I find it odd, though, that PSV-compatible PS1 titles will be coming out in a trickle. For a moment, I interpreted that to mean you'll have to rebuy them--but I think that wouldn't make sense for a device that already uses the PS Store.
It does bring up a question I should have wondered about earlier, though: how is it that PSP games have been getting "turned on" for the PSV? Prior to it happening, I had assumed that it was going to be via PSV firmware updates, but none of you PSV owners have talked about such things happening. So why is it that games which previously wouldn't work on the PSV suddenly do work, even games which you could transfer to the PSV previously but couldn't actually run? Are the games themselves being patched somehow, with PSV-specific versions (which I guess would mean that a download to a PS3 would have to have pieces of both PSP normal and PSV-compatible versions)?
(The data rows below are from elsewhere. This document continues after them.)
Further reactions
* 2-Oxoglutarate <=> L-Glutamate. L-Alanine + 2-Oxoglutarate <=> Pyruvate + L-Glutamate (R00258, EC 2.6.1.2). Catalysed by alanine-synthesizing transaminase: VV1114.
* Links 2-Oxoglutarate + L-Phenylalanine and L-Glutamate + Phenylpyruvate. L-Phenylalanine + 2-Oxoglutarate <=> Phenylpyruvate + L-Glutamate (R00694, EC 2.6.1.1). Catalysed by aspartate aminotransferase: VVA0892.
* Links 2-Oxoglutarate + L-Tyrosine and L-Glutamate + 3-(4-Hydroxyphenyl)pyruvate. L-Tyrosine + 2-Oxoglutarate <=> 3-(4-Hydroxyphenyl)pyruvate + L-Glutamate (R00734, EC 2.6.1.1). Catalysed by aspartate aminotransferase: VVA0892.
* 2-Oxoglutarate => Succinyl-CoA. 2-Oxoglutarate + CoA + NAD+ <=> Succinyl-CoA + CO2 + NADH + H+ (R08549, EC 1.2.1.105). Catalysed by 2-oxoglutarate dehydrogenase E1 component: VV1032; dihydrolipoyl dehydrogenase: VV2771; 2-oxoglutarate dehydrogenase E2 component (dihydrolipoamide succinyltransferase): VV1033.
* 2-Oxoadipate => Glutaryl-CoA. 2-Oxoadipate + CoA + NAD+ <=> Glutaryl-CoA + CO2 + NADH + H+ (R01933, EC 1.2.1.-). Catalysed by dihydrolipoyl dehydrogenase: VV2771; 2-oxoglutarate dehydrogenase E2 component (dihydrolipoamide succinyltransferase): VV1033.
* 2-Oxoadipate <=> L-2-Aminoadipate. L-2-Aminoadipate + 2-Oxoglutarate <=> 2-Oxoadipate + L-Glutamate (R01939, EC 2.6.1.39). Catalysed by 2-aminoadipate transaminase: VVA0472.
* Pyruvate => Acetyl-CoA. Pyruvate + CoA + NAD+ <=> Acetyl-CoA + CO2 + NADH + H+ (R00209, EC 1.2.1.104). Catalysed by pyruvate dehydrogenase E1 component: VV2773; dihydrolipoyl dehydrogenase: VV2771; pyruvate dehydrogenase E2 component (dihydrolipoyllysine-residue acetyltransferase): VV2772.
* 3-Methyl-2-oxobutanoic acid => 2-Methylpropanoyl-CoA. 3-Methyl-2-oxobutanoic acid + CoA + NAD+ <=> 2-Methylpropanoyl-CoA + CO2 + NADH + H+ (R01210, EC 1.2.1.25). Catalysed by 2-oxoisovalerate dehydrogenase E1 component subunit alpha: VVA1021; 2-oxoisovalerate dehydrogenase E1 component subunit beta: VVA1022; dihydrolipoyl dehydrogenase: VV2771; 2-oxoisovalerate dehydrogenase E2 component (dihydrolipoyl transacylase): VVA1023.
* 2-Oxobutanoate <=> (S)-2-Aminobutanoate. (S)-2-Aminobutanoate + 2-Oxoglutarate <=> 2-Oxobutanoate + L-Glutamate (R10991, EC 2.6.1.42). Catalysed by branched-chain amino acid aminotransferase: VV3242.
* (S)-3-Methyl-2-oxopentanoic acid => (S)-2-Methylbutanoyl-CoA. (S)-3-Methyl-2-oxopentanoic acid + CoA + NAD+ <=> (S)-2-Methylbutanoyl-CoA + CO2 + NADH + H+ (R03171, EC 1.2.1.25). Catalysed by 2-oxoisovalerate dehydrogenase E1 component subunit alpha: VVA1021; 2-oxoisovalerate dehydrogenase E1 component subunit beta: VVA1022; dihydrolipoyl dehydrogenase: VV2771; 2-oxoisovalerate dehydrogenase E2 component (dihydrolipoyl transacylase): VVA1023.
* Oxaloacetate <=> L-Aspartate. L-Aspartate + 2-Oxoglutarate <=> Oxaloacetate + L-Glutamate (R00355, EC 2.6.1.1). Catalysed by aspartate aminotransferase: VVA0892.
* alpha-Isopropylmalate => (2R,3S)-3-Isopropylmalate. (2R,3S)-3-Isopropylmalate <=> alpha-Isopropylmalate (R10170, EC 4.2.1.33). Catalysed by 3-isopropylmalate/(R)-2-methylmalate dehydratase large subunit: VV0485; 3-isopropylmalate/(R)-2-methylmalate dehydratase small subunit: VV0484.
* (2R,3S)-3-Isopropylmalate => 4-Methyl-2-oxopentanoate. (2R,3S)-3-Isopropylmalate + NAD+ <=> 4-Methyl-2-oxopentanoate + CO2 + NADH + H+ (R10052, EC 1.1.1.85). Catalysed by 3-isopropylmalate dehydrogenase: VV0486.
* 4-Methyl-2-oxopentanoate <=> L-Leucine. L-Leucine + 2-Oxoglutarate <=> 4-Methyl-2-oxopentanoate + L-Glutamate (R01090, EC 2.6.1.42). Catalysed by branched-chain amino acid aminotransferase: VV3242.
* 4-Methyl-2-oxopentanoate => 3-Methylbutanoyl-CoA. 4-Methyl-2-oxopentanoate + CoA + NAD+ <=> 3-Methylbutanoyl-CoA + CO2 + NADH + H+ (R01651, EC 1.2.1.25). Catalysed by 2-oxoisovalerate dehydrogenase E1 component subunit alpha: VVA1021; 2-oxoisovalerate dehydrogenase E1 component subunit beta: VVA1022; dihydrolipoyl dehydrogenase: VV2771; 2-oxoisovalerate dehydrogenase E2 component (dihydrolipoyl transacylase): VVA1023.
* L-Alanine <=> Pyruvate. L-Alanine + Glyoxylate <=> Pyruvate + Glycine (R00369, EC 2.6.1.44, 2.6.1.-). Catalysed by alanine-glyoxylate transaminase / serine-glyoxylate transaminase / serine-pyruvate transaminase: VV2958; 2-aminoadipate transaminase: VVA0472.
* 2-(2'-Methylthio)ethylmalic acid <=> 3-(2'-Methylthio)ethylmalic acid (R08620, EC 4.2.1.170). Catalysed by 3-isopropylmalate/(R)-2-methylmalate dehydratase large subunit: VV0485.
* Links 2-Oxo-5-methylthiopentanoic acid and Homomethionine. 2-Oxo-5-methylthiopentanoic acid + L-Amino acid <=> Homomethionine + 2-Oxo acid (R08622, EC 2.6.1.-). Catalysed by branched-chain amino acid aminotransferase: VV3242.
* 2-(3'-Methylthio)propylmalic acid <=> 3-(3'-Methylthio)propylmalic acid (R08624, EC 4.2.1.170). Catalysed by 3-isopropylmalate/(R)-2-methylmalate dehydratase large subunit: VV0485.
* Links 2-Oxo-6-methylthiohexanoic acid and Dihomomethionine. 2-Oxo-6-methylthiohexanoic acid + L-Amino acid <=> Dihomomethionine + 2-Oxo acid (R08626, EC 2.6.1.-). Catalysed by branched-chain amino acid aminotransferase: VV3242.
* 2-(4'-Methylthio)butylmalic acid <=> 3-(4'-Methylthio)butylmalic acid (R08628, EC 4.2.1.170). Catalysed by 3-isopropylmalate/(R)-2-methylmalate dehydratase large subunit: VV0485.
* 2-(5'-Methylthio)pentylmalic acid <=> 3-(5'-Methylthio)pentylmalic acid (R08634, EC 4.2.1.170). Catalysed by 3-isopropylmalate/(R)-2-methylmalate dehydratase large subunit: VV0485.
* 2-(6'-Methylthio)hexylmalic acid <=> 3-(6'-Methylthio)hexylmalic acid (R08641, EC 4.2.1.170). Catalysed by 3-isopropylmalate/(R)-2-methylmalate dehydratase large subunit: VV0485.
* 2-(7'-Methylthio)heptylmalic acid <=> 3-(7'-Methylthio)heptylmalic acid (R08645, EC 4.2.1.170). Catalysed by 3-isopropylmalate/(R)-2-methylmalate dehydratase large subunit: VV0485.

This pathway is 2-Oxocarboxylic acid metabolism - Vibrio vulnificus YJ016.
KEGG pathway vvy01210
Class: Pathway map

2-Oxocarboxylic acids, also called 2-oxo acids and alpha-keto acids, are the most elementary set of metabolites that includes pyruvate (2-oxopropanoate), 2-oxobutanoate, oxaloacetate (2-oxosuccinate) and 2-oxoglutarate. This diagram illustrates the architecture of chain extension and modification reaction modules for 2-oxocarboxylic acids. The chain extension module RM001 is a tricarboxylic pathway where acetyl-CoA derived carbon is used to extend the chain length by one. The chain modification modules RM002 (including RM032) and RM033, together with a reductive amination step (RC00006 or RC00036), generate basic and branched-chain amino acids, respectively. The modification module RM030 is used in the biosynthesis of glucosinolates, a class of plant secondary metabolites, for conversion to oxime followed by addition of thio-glucose moiety. Furthermore, the chain extension from 2-oxoadipate to 2-oxosuberate is followed by coenzyme B biosynthesis in methonogenic archaea.

Modules complete in this genome
* Valine/isoleucine biosynthesis, pyruvate => valine / 2-oxobutanoate => isoleucine (M00019)
* Ornithine biosynthesis, glutamate => ornithine (M00028)
* Citrate cycle, first carbon oxidation, oxaloacetate => 2-oxoglutarate (M00010)
* Citrate cycle, second carbon oxidation, 2-oxoglutarate => oxaloacetate (M00011)
* Leucine biosynthesis, 2-oxoisovalerate => 2-oxoisocaproate (M00432)
* Pyruvate oxidation, pyruvate => acetyl-CoA (M00307)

Anyway, the press conference was, for me, unexpectedly devoid of any really big, upheaval-type surprises. Certainly, the JK Rowling augmented-reality PS3 book revelation was a surprise, and it looks like it could actually be pretty good for Potter fans, but it's not, as far as I could gauge, a game-changer. There's a Crystal White PSV coming, bundled with the AC3L game, but no PS3+PSV bundle like some were expecting. No price drops for anything, either. A minor surprise: PS Suite has been renamed PS Mobile, with HTC on board with new devices.
Something I'd like to learn more about: during the prerecorded walkthrough of Sony's E3 "booth," there was a very visible (hot pink) Hatsune Miku sign in the background of the closing shot. Is the presumably Japan-exclusive Miku game playable at the booth or something? Has that happened before, a Japan-only game being playable at an E3? Or is this a sign that Sega may actually be bringing the game overseas?
Final thought: the conference's live UStream seemed to peak just shy of 83,000 concurrent viewers, during the The Last of Us demo.